* _REQUIRED ACTION_: Copy exactly, please, the line that has "Name of this" in it along with every line after it to the end of the listing.

* _DATA_:
A KEGG organism pathway
Organism: Mesorhizobium maamorense (Prokaryotes > Bacteria > Alphaproteobacteria > Mesorhizobium)
Only part of this genome's gene assignments is listed here.

## Genes
* nagZ (ACIU1A_12900): beta-N-acetylhexosaminidase [K01207; EC 3.2.1.52]

Name of this pathway: beta-Lactam resistance - Mesorhizobium maamorense
KEGG pathway meor01501
Class: Human Diseases > Drug resistance: antimicrobial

* _EXERCISE RESPONSE_:
Name of this pathway: beta-Lactam resistance - Mesorhizobium maamorense
KEGG pathway meor01501
Class: Human Diseases > Drug resistance: antimicrobial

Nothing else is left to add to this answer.